Reproduce exactly, and only, the lines running from the start of the entries below to the line containing "- Involved in".

[Input data Boundary: Start]

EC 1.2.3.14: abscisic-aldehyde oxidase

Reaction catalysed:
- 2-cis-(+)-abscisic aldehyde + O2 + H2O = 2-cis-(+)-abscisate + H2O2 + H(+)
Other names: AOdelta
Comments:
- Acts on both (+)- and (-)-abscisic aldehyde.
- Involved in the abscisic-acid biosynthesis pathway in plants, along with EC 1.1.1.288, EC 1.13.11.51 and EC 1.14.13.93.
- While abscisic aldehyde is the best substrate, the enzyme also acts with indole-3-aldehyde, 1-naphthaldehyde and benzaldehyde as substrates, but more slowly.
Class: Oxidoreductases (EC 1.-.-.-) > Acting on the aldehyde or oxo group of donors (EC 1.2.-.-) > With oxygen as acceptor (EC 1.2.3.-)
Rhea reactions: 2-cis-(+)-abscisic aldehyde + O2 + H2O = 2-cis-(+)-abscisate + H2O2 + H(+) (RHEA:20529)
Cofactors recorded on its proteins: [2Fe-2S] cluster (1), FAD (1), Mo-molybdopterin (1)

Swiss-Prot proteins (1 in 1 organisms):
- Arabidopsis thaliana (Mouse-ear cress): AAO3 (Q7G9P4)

[Input data Boundary: End]

Solution to the exercise:
EC 1.2.3.14: abscisic-aldehyde oxidase

Reaction catalysed:
- 2-cis-(+)-abscisic aldehyde + O2 + H2O = 2-cis-(+)-abscisate + H2O2 + H(+)
Other names: AOdelta
Comments:
- Acts on both (+)- and (-)-abscisic aldehyde.
- Involved in the abscisic-acid biosynthesis pathway in plants, along with EC 1.1.1.288, EC 1.13.11.51 and EC 1.14.13.93.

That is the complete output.